### Exercise objective:
Among the entries below, find the line with "Tricarboxylic acid cycle in", then quote it and each following line up to and including the line with "2-methyl-cis-aconitate + H2O [RHEA:17941]", and nothing else.

### Provided data:
[Start of section]

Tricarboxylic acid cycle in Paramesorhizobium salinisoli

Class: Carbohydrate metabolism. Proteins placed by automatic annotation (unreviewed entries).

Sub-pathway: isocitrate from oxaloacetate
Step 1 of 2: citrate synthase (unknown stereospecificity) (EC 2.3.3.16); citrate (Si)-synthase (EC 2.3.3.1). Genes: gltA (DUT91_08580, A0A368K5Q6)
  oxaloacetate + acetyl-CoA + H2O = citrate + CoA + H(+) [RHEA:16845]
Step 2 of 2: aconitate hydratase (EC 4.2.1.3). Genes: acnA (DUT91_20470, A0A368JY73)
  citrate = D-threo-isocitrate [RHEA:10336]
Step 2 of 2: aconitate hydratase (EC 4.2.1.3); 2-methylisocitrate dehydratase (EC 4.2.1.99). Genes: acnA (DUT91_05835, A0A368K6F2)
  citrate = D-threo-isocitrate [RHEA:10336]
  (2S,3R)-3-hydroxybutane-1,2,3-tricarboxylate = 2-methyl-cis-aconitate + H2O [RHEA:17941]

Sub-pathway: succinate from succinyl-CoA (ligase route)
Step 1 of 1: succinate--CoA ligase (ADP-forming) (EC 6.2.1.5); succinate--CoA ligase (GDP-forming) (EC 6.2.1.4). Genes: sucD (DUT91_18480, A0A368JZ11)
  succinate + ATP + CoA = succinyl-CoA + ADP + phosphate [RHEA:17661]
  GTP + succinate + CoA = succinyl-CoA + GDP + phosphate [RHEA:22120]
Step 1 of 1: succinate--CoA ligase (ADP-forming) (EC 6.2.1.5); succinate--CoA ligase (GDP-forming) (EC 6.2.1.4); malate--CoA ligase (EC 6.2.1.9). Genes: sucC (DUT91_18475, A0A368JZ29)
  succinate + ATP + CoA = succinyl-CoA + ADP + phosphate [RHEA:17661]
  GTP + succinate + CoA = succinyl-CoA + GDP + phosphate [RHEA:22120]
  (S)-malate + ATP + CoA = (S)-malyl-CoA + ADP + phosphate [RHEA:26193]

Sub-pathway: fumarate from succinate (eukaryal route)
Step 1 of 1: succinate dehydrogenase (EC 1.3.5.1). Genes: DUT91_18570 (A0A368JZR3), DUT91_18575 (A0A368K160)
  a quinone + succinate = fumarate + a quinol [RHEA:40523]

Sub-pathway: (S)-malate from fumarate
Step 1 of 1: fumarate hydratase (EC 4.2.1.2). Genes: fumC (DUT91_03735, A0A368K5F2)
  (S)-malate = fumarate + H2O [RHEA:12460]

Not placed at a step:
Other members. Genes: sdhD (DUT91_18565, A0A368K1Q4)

[End of section]
[Start of section]

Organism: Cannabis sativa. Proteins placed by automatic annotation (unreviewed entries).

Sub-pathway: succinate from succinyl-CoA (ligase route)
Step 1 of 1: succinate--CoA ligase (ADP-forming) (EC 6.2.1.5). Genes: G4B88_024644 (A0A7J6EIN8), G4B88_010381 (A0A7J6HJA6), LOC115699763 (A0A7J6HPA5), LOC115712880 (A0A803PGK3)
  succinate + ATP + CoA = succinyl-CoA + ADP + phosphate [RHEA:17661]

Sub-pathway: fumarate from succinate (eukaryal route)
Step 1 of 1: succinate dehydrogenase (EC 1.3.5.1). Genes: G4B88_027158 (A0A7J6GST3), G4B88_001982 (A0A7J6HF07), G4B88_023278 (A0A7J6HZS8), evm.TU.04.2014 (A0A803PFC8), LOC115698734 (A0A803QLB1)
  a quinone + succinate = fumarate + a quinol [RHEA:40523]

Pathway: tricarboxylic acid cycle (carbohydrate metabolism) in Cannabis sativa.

[End of section]
[Start of section]

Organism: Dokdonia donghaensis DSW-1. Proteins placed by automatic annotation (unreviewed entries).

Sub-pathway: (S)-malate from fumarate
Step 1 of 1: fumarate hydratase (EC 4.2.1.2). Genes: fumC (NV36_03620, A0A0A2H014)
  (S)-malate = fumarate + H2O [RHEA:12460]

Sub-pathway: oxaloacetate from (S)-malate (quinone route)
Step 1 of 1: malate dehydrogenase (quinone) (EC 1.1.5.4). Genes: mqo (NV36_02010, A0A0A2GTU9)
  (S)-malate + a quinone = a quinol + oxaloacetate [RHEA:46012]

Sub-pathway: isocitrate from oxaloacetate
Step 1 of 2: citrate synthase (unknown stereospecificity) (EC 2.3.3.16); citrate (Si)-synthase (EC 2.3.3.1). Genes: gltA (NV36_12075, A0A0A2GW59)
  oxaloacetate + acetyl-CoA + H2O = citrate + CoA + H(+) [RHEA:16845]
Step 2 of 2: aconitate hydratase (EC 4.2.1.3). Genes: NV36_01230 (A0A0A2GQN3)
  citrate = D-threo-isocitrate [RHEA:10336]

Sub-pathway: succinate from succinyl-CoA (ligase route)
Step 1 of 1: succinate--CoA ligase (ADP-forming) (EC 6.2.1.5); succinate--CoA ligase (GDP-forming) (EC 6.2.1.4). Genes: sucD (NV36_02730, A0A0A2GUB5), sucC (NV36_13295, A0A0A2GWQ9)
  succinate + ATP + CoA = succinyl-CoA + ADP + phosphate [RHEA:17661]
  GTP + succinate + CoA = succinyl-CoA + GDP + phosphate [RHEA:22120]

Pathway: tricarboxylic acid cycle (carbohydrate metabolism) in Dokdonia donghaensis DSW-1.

[End of section]

### Output:
Tricarboxylic acid cycle in Paramesorhizobium salinisoli

Class: Carbohydrate metabolism. Proteins placed by automatic annotation (unreviewed entries).

Sub-pathway: isocitrate from oxaloacetate
Step 1 of 2: citrate synthase (unknown stereospecificity) (EC 2.3.3.16); citrate (Si)-synthase (EC 2.3.3.1). Genes: gltA (DUT91_08580, A0A368K5Q6)
  oxaloacetate + acetyl-CoA + H2O = citrate + CoA + H(+) [RHEA:16845]
Step 2 of 2: aconitate hydratase (EC 4.2.1.3). Genes: acnA (DUT91_20470, A0A368JY73)
  citrate = D-threo-isocitrate [RHEA:10336]
Step 2 of 2: aconitate hydratase (EC 4.2.1.3); 2-methylisocitrate dehydratase (EC 4.2.1.99). Genes: acnA (DUT91_05835, A0A368K6F2)
  citrate = D-threo-isocitrate [RHEA:10336]
  (2S,3R)-3-hydroxybutane-1,2,3-tricarboxylate = 2-methyl-cis-aconitate + H2O [RHEA:17941]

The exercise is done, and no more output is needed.